Exactly as written, give again the line with "AT5G07950, LCR58, EMB3103" and all subsequent lines through the end of the records.

SUPPLIED MATERIAL —
= Beginning of Section =

AT1G71410, AT4G36032, PrfB3, AT2G41870, MIR156d, PFD1, ERF-1, SPCH, AT2G44210, AT4G13070, AT5G15870, AT2G42320, DOF6, WAG2, AT1G01930, CLC-D, AT4G39170, AT3G08960, RUS5, PRN, AT5G10700, IMD2, AT3G44140, CSD3, AT1G11550,
AT5G49280, AT2G38030, GPAT7, AT5G18220, AT1G11110, AT2G44410, AT2G40200, AT1G13930, AT5G55505, AT4G20030, AT2G05510, ALF4, SOS1, CKX4, AT1G15165, AT5G62660, AT1G79620, GolS3, JAZ6, AT5G38990, bHLH38, AT2G25950, VDAC5, AT1G32470, SETH6,
AT1G65830, AT1G02060, AT5G01881, AT1G56612, AT3G13175, AT4G38260, AT5G65840, AT5G17540, AT5G58530, AT5G24200, NDL2, EDM2, AT4G36580, AT2G44640, AT1G72530, AT1G26650, AT3G17130, AT1G52270, AT3G28980, AT1G77880, AT4G01410, AT5G41130, AT5G62350, AT5G49320, NUDT2,
AT1G04430, AT1G18550, CA1, SOB3, AT1G68568, UBP1A, SNRK2-8, NAC005, AT3G16680, AT1G13820, MBF1C, AT3G41761, AT5G19030, TLP2, RHON1, AT4G25920, AT3G04854, ABO5, AGF1, EXO84B, AT1G11770, AT5G07950, LCR58, EMB3103

Family: AP2EREBP
GEO sample: GSM1925134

= End of Section =

REPLY —
AT1G04430, AT1G18550, CA1, SOB3, AT1G68568, UBP1A, SNRK2-8, NAC005, AT3G16680, AT1G13820, MBF1C, AT3G41761, AT5G19030, TLP2, RHON1, AT4G25920, AT3G04854, ABO5, AGF1, EXO84B, AT1G11770, AT5G07950, LCR58, EMB3103

Family: AP2EREBP
GEO sample: GSM1925134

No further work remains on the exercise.